» **Your task**
Please print the data again exactly as given.
===== Data listing
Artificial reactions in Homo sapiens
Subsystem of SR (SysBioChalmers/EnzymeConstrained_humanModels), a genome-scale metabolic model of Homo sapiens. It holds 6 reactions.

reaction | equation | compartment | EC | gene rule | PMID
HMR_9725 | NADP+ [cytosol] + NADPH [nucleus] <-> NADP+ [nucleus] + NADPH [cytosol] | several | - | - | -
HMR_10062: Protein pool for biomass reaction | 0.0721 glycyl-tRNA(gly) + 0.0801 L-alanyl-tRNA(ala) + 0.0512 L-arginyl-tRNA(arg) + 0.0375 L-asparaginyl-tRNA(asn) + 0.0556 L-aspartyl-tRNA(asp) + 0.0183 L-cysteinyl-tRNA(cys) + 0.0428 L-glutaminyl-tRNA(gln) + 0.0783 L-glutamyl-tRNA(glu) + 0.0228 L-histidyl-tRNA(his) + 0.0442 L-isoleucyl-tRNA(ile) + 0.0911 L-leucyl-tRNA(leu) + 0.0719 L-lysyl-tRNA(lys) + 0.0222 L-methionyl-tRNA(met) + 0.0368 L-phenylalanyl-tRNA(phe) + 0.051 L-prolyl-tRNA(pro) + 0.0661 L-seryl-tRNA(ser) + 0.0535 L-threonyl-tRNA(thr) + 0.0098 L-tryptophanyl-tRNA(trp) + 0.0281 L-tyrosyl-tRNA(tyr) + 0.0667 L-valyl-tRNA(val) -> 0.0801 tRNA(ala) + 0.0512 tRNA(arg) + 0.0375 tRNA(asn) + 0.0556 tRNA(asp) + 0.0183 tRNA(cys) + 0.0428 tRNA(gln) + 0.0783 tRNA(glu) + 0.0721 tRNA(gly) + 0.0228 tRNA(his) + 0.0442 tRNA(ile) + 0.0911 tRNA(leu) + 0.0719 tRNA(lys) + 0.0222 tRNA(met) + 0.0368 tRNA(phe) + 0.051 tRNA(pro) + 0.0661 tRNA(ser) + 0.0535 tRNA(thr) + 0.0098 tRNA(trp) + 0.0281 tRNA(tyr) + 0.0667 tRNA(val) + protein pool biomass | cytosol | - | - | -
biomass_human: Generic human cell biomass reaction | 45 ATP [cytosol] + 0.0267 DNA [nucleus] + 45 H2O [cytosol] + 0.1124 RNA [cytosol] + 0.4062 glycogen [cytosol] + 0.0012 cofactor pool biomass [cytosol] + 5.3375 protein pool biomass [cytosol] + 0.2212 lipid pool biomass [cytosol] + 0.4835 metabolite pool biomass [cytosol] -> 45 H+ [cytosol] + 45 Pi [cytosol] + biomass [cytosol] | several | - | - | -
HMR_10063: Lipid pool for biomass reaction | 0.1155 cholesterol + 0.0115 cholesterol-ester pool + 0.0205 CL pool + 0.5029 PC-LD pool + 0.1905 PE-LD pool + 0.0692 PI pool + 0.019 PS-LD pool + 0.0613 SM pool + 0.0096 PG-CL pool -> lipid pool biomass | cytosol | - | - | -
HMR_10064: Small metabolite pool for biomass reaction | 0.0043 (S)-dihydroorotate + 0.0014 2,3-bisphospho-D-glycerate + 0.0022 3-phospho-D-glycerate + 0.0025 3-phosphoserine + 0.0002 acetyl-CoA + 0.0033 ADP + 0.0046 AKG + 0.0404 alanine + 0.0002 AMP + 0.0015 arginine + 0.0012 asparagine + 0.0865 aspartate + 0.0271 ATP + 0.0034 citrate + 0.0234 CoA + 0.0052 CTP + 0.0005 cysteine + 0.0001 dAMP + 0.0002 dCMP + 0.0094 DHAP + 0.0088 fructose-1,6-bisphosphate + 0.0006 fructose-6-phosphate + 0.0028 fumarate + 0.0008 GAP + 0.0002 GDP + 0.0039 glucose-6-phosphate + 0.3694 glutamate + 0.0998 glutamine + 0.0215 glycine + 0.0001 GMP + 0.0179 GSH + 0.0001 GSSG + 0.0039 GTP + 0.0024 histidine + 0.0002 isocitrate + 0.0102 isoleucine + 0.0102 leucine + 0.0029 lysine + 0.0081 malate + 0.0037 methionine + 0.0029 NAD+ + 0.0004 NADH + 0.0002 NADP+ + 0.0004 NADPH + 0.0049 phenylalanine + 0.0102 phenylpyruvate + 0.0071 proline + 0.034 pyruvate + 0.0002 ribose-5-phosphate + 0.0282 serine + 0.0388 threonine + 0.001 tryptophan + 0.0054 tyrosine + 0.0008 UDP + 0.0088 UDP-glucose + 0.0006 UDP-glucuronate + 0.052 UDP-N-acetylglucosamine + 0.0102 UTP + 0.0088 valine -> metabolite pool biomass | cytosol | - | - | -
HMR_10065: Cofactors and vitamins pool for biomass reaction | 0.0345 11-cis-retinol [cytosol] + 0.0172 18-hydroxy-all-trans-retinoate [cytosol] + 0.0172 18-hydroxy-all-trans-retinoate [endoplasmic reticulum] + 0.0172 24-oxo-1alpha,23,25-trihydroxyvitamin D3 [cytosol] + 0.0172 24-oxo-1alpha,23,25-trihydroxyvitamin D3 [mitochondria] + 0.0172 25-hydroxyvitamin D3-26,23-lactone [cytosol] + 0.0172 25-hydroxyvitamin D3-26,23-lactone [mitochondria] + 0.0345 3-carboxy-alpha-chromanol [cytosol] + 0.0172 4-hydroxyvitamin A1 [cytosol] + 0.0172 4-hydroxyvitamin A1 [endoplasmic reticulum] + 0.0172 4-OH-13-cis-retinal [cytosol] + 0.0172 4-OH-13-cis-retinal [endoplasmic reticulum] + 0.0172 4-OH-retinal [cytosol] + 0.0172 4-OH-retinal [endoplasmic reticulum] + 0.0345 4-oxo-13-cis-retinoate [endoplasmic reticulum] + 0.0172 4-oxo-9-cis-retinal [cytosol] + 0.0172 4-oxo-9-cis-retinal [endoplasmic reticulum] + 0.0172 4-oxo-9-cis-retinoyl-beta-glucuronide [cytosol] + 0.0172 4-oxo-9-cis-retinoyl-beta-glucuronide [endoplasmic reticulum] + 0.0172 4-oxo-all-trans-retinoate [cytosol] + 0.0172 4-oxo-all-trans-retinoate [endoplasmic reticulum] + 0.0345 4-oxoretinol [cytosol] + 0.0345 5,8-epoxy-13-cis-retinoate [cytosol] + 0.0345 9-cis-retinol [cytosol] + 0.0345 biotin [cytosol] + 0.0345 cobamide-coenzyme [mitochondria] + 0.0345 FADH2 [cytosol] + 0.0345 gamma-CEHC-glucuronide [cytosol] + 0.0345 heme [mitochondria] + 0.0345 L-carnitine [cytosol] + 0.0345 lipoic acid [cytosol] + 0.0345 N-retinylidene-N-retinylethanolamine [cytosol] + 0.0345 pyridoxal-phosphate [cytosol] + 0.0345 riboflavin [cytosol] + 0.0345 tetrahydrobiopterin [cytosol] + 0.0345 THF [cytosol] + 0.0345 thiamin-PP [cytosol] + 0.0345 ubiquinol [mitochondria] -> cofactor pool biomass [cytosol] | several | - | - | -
==========
» **Answer for the task**
Artificial reactions in Homo sapiens
Subsystem of SR (SysBioChalmers/EnzymeConstrained_humanModels), a genome-scale metabolic model of Homo sapiens. It holds 6 reactions.

reaction | equation | compartment | EC | gene rule | PMID
HMR_9725 | NADP+ [cytosol] + NADPH [nucleus] <-> NADP+ [nucleus] + NADPH [cytosol] | several | - | - | -
HMR_10062: Protein pool for biomass reaction | 0.0721 glycyl-tRNA(gly) + 0.0801 L-alanyl-tRNA(ala) + 0.0512 L-arginyl-tRNA(arg) + 0.0375 L-asparaginyl-tRNA(asn) + 0.0556 L-aspartyl-tRNA(asp) + 0.0183 L-cysteinyl-tRNA(cys) + 0.0428 L-glutaminyl-tRNA(gln) + 0.0783 L-glutamyl-tRNA(glu) + 0.0228 L-histidyl-tRNA(his) + 0.0442 L-isoleucyl-tRNA(ile) + 0.0911 L-leucyl-tRNA(leu) + 0.0719 L-lysyl-tRNA(lys) + 0.0222 L-methionyl-tRNA(met) + 0.0368 L-phenylalanyl-tRNA(phe) + 0.051 L-prolyl-tRNA(pro) + 0.0661 L-seryl-tRNA(ser) + 0.0535 L-threonyl-tRNA(thr) + 0.0098 L-tryptophanyl-tRNA(trp) + 0.0281 L-tyrosyl-tRNA(tyr) + 0.0667 L-valyl-tRNA(val) -> 0.0801 tRNA(ala) + 0.0512 tRNA(arg) + 0.0375 tRNA(asn) + 0.0556 tRNA(asp) + 0.0183 tRNA(cys) + 0.0428 tRNA(gln) + 0.0783 tRNA(glu) + 0.0721 tRNA(gly) + 0.0228 tRNA(his) + 0.0442 tRNA(ile) + 0.0911 tRNA(leu) + 0.0719 tRNA(lys) + 0.0222 tRNA(met) + 0.0368 tRNA(phe) + 0.051 tRNA(pro) + 0.0661 tRNA(ser) + 0.0535 tRNA(thr) + 0.0098 tRNA(trp) + 0.0281 tRNA(tyr) + 0.0667 tRNA(val) + protein pool biomass | cytosol | - | - | -
biomass_human: Generic human cell biomass reaction | 45 ATP [cytosol] + 0.0267 DNA [nucleus] + 45 H2O [cytosol] + 0.1124 RNA [cytosol] + 0.4062 glycogen [cytosol] + 0.0012 cofactor pool biomass [cytosol] + 5.3375 protein pool biomass [cytosol] + 0.2212 lipid pool biomass [cytosol] + 0.4835 metabolite pool biomass [cytosol] -> 45 H+ [cytosol] + 45 Pi [cytosol] + biomass [cytosol] | several | - | - | -
HMR_10063: Lipid pool for biomass reaction | 0.1155 cholesterol + 0.0115 cholesterol-ester pool + 0.0205 CL pool + 0.5029 PC-LD pool + 0.1905 PE-LD pool + 0.0692 PI pool + 0.019 PS-LD pool + 0.0613 SM pool + 0.0096 PG-CL pool -> lipid pool biomass | cytosol | - | - | -
HMR_10064: Small metabolite pool for biomass reaction | 0.0043 (S)-dihydroorotate + 0.0014 2,3-bisphospho-D-glycerate + 0.0022 3-phospho-D-glycerate + 0.0025 3-phosphoserine + 0.0002 acetyl-CoA + 0.0033 ADP + 0.0046 AKG + 0.0404 alanine + 0.0002 AMP + 0.0015 arginine + 0.0012 asparagine + 0.0865 aspartate + 0.0271 ATP + 0.0034 citrate + 0.0234 CoA + 0.0052 CTP + 0.0005 cysteine + 0.0001 dAMP + 0.0002 dCMP + 0.0094 DHAP + 0.0088 fructose-1,6-bisphosphate + 0.0006 fructose-6-phosphate + 0.0028 fumarate + 0.0008 GAP + 0.0002 GDP + 0.0039 glucose-6-phosphate + 0.3694 glutamate + 0.0998 glutamine + 0.0215 glycine + 0.0001 GMP + 0.0179 GSH + 0.0001 GSSG + 0.0039 GTP + 0.0024 histidine + 0.0002 isocitrate + 0.0102 isoleucine + 0.0102 leucine + 0.0029 lysine + 0.0081 malate + 0.0037 methionine + 0.0029 NAD+ + 0.0004 NADH + 0.0002 NADP+ + 0.0004 NADPH + 0.0049 phenylalanine + 0.0102 phenylpyruvate + 0.0071 proline + 0.034 pyruvate + 0.0002 ribose-5-phosphate + 0.0282 serine + 0.0388 threonine + 0.001 tryptophan + 0.0054 tyrosine + 0.0008 UDP + 0.0088 UDP-glucose + 0.0006 UDP-glucuronate + 0.052 UDP-N-acetylglucosamine + 0.0102 UTP + 0.0088 valine -> metabolite pool biomass | cytosol | - | - | -
HMR_10065: Cofactors and vitamins pool for biomass reaction | 0.0345 11-cis-retinol [cytosol] + 0.0172 18-hydroxy-all-trans-retinoate [cytosol] + 0.0172 18-hydroxy-all-trans-retinoate [endoplasmic reticulum] + 0.0172 24-oxo-1alpha,23,25-trihydroxyvitamin D3 [cytosol] + 0.0172 24-oxo-1alpha,23,25-trihydroxyvitamin D3 [mitochondria] + 0.0172 25-hydroxyvitamin D3-26,23-lactone [cytosol] + 0.0172 25-hydroxyvitamin D3-26,23-lactone [mitochondria] + 0.0345 3-carboxy-alpha-chromanol [cytosol] + 0.0172 4-hydroxyvitamin A1 [cytosol] + 0.0172 4-hydroxyvitamin A1 [endoplasmic reticulum] + 0.0172 4-OH-13-cis-retinal [cytosol] + 0.0172 4-OH-13-cis-retinal [endoplasmic reticulum] + 0.0172 4-OH-retinal [cytosol] + 0.0172 4-OH-retinal [endoplasmic reticulum] + 0.0345 4-oxo-13-cis-retinoate [endoplasmic reticulum] + 0.0172 4-oxo-9-cis-retinal [cytosol] + 0.0172 4-oxo-9-cis-retinal [endoplasmic reticulum] + 0.0172 4-oxo-9-cis-retinoyl-beta-glucuronide [cytosol] + 0.0172 4-oxo-9-cis-retinoyl-beta-glucuronide [endoplasmic reticulum] + 0.0172 4-oxo-all-trans-retinoate [cytosol] + 0.0172 4-oxo-all-trans-retinoate [endoplasmic reticulum] + 0.0345 4-oxoretinol [cytosol] + 0.0345 5,8-epoxy-13-cis-retinoate [cytosol] + 0.0345 9-cis-retinol [cytosol] + 0.0345 biotin [cytosol] + 0.0345 cobamide-coenzyme [mitochondria] + 0.0345 FADH2 [cytosol] + 0.0345 gamma-CEHC-glucuronide [cytosol] + 0.0345 heme [mitochondria] + 0.0345 L-carnitine [cytosol] + 0.0345 lipoic acid [cytosol] + 0.0345 N-retinylidene-N-retinylethanolamine [cytosol] + 0.0345 pyridoxal-phosphate [cytosol] + 0.0345 riboflavin [cytosol] + 0.0345 tetrahydrobiopterin [cytosol] + 0.0345 THF [cytosol] + 0.0345 thiamin-PP [cytosol] + 0.0345 ubiquinol [mitochondria] -> cofactor pool biomass [cytosol] | several | - | - | -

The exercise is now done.